我也尝试过构造一个字符串并将其传递给shell脚本，但是它似乎也不起作用(它将整个字符串解释为一个参数，即使我用引号添加了单独的参数).

I've also tried constructing a string and passing it to the shell script, but it doesn't seem to work that way either (it interprets the whole string as an argument, even if I add separate the arguments with quotes).

请注意，从命令行使用引号将参数调用 b.sh 可以正常工作.有没有一种方法可以在bash脚本中模拟它的工作原理?

Note that calling b.sh from my command line with the arguments quoted works fine.
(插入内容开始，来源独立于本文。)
# CCR1, 7 and cell signaling (M59)

Organism: Homo sapiens
Source: Blood transcription modules (Li and others, 2014)

Genes (10):
- DUSP6 (dual specificity phosphatase 6)
- BCL6 (BCL6 transcription repressor)
- CISH (cytokine inducible SH2 containing protein)
- ZNF423 (zinc finger protein 423)
- CCR1 (C-C motif chemokine receptor 1)
- CCR7 (C-C motif chemokine receptor 7)
- TIMP2 (TIMP metallopeptidase inhibitor 2)
- MAPK14 (mitogen-activated protein kinase 14)
- TRIB1 (tribbles pseudokinase 1)
- SOCS2 (suppressor of cytokine signaling 2)
GO term: urea carboxylase activity
Species: Aspergillus nidulans FGSC A4
Database: Gene Ontology annotations
Description: Catalysis of the reaction: ATP + bicarbonate + urea = ADP + 2 H+ + phosphate + urea-1-carboxylate.
Identifier: GO:0004847
Parent terms: is a ligase activity, forming carbon-nitrogen bonds
Aspect: molecular function
Evidence codes: IEA electronic annotation

Genes annotated directly (1):
- lamA: enables, IEA
Organism: Mus musculus
Source: miEAA, GO Annotations indirect mature

microRNAs (29):
- mmu-miR-5127
- mmu-miR-340-5p
- mmu-miR-466m-3p
- mmu-miR-3069-5p
- mmu-miR-511-3p
- mmu-miR-150-5p
- mmu-miR-1264-3p
- mmu-miR-292a-5p
- mmu-miR-3110-5p
- mmu-miR-1191a
- mmu-miR-5125
- mmu-miR-466n-3p
- mmu-miR-466f-3p
- mmu-miR-181a-5p
- mmu-miR-466i-3p
- mmu-miR-3087-3p
- mmu-miR-291b-5p
- mmu-miR-1958
- mmu-miR-466o-3p
- mmu-miR-3470b
- mmu-miR-290a-5p
- mmu-miR-291a-5p
- mmu-miR-329-3p
- mmu-miR-5134-5p
- mmu-miR-804
- mmu-miR-362-5p
- mmu-miR-362-3p
- mmu-miR-466q
- mmu-miR-125b-5p

microRNA set: multivesicular body sorting pathway (GO:0071985)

Is there a way to mimic how this works from within a bash script?

推荐答案

如果您确实想复制给定的所有参数，但又添加一个:

If you literally want to copy all arguments given, but add one more:

# this works in any POSIX shell
./b.sh "$@" defaultArg

或者，显式地传递 firstArg 和 secondArg ，但前提是它们存在(请注意，此处的set-to-empty-value计为"existing"):

Alternately, to explicitly pass firstArg and secondArg, but only if they exist (note that set-to-an-empty-value counts as "existing" here):

# this works in any POSIX shell
./b.sh ${firstArg+"$firstArg"} ${secondArg+"$secondArg"} defaultArg

如果您想将设置为空值的值视为不存在:

If you want to treat set-to-an-empty-value as not existing:

# this works in any POSIX shell
./b.sh ${firstArg:+"$firstArg"} ${secondArg:+"$secondArg"} defaultArg

另一种方法是建立参数数组:

An alternate approach is to build up an array of arguments:

# this requires bash or another shell with arrays and append syntax
# be sure any script using this starts with #!/bin/bash
b_args=( )
[[ $firstArg ]] && b_args+=( "$firstArg" )
[[ $secondArg ]] && b_args+=( "$secondArg" )
b_args+=( "default argument" )
./b.sh "${b_args[@]}"

---

如果您想要具有与数组方法相同的灵活性，但又没有兼容性问题的东西，请定义一个函数；在其中，您可以安全地覆盖"$ @" ，而不会影响脚本的其余部分:

---

If you want something with the same flexibility as the array method, but without the compatibility issues, define a function; within it, you can safely override "$@" without impacting the rest of the script:

runB() {
  set --
  [ -n "$firstArg" ]  && set -- "$@" "$firstArg"
  [ -n "$secondArg" ] && set -- "$@" "$secondArg"
  ./b.sh "$@" "default argument"
}

这篇关于如何在bash脚本中将可选参数传递给另一个命令?的文章就介绍到这了，希望我们推荐的答案对大家有所帮助，也希望大家多多支持IT屋！